EXERCISE DIRECTIONS
Count up the lines below where the word "KEGG" shows up, and respond with the number alone.

GIVEN DATA
EMBL GEMs Nocardioides exalbidus DSM 22017: Propanoate metabolism
Organism: Nocardioides exalbidus DSM 22017
3 reactions and 9 genes.
The model file names no subsystems; reactions are grouped by the subsystem or pathway that their identifiers have in BiGG, VMH, KEGG or MetaCyc.

reaction | equation | compartment | EC | gene rule | PMID
Acetyl-CoA synthase (propionate) | ATP + CoA + Propionate (n-C3:0) -> AMP + Propanoyl-CoA + Diphosphate | cytosol | 6.2.1.17 | WP_090968841.1 or WP_090971979.1 | -
Propionyl-CoA carboxylase | ATP + Bicarbonate + Propanoyl-CoA -> ADP + H+ + (S)-Methylmalonyl-CoA + Phosphate | cytosol | 6.4.1.3 | (WP_090968470.1 and WP_090970047.1) or (WP_090968471.1 and WP_090972505.1) or (WP_090968747.1 and WP_090972505.1) or (WP_090968747.1 and WP_090972675.1) | -
(S)-Methylmalonate semialdehyde:NAD+ oxidoreductase (CoA-propanoylating) | CoA + NAD+ + (S)-Methylmalonate semialdehyde -> CO2 + NADH + Propanoyl-CoA | cytosol | 1.2.1.27 | WP_090968948.1 | -

Genes: WP_090968841.1, WP_090971979.1, WP_090968948.1, WP_090968470.1, WP_090970047.1, WP_090968471.1, WP_090972505.1, WP_090968747.1, WP_090972675.1
alpha-Linolenic acid metabolism - Helicoverpa armigera (cotton bollworm)
KEGG pathway haw00592
Organism: Helicoverpa armigera (cotton bollworm) (Eukaryotes > Animals > Insects > Lepidoptera)
Class: Metabolism > Lipid metabolism

[Reactions]
- Phosphatidylcholine => (9Z,12Z,15Z)-Octadecatrienoic acid. Phosphatidylcholine + H2O <=> 1-Acyl-sn-glycero-3-phosphocholine + (9Z,12Z,15Z)-Octadecatrienoic acid (R07859, EC 3.1.1.4). Catalysed by secretory phospholipase A2: 110375614, GXIVsPLA2 (110380225), 110382307, 110382501; phospholipase B1, membrane-associated: 110382116; calcium-independent phospholipase A2: iPLA2-VIA (110381932).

RESULT OF THE TASK
2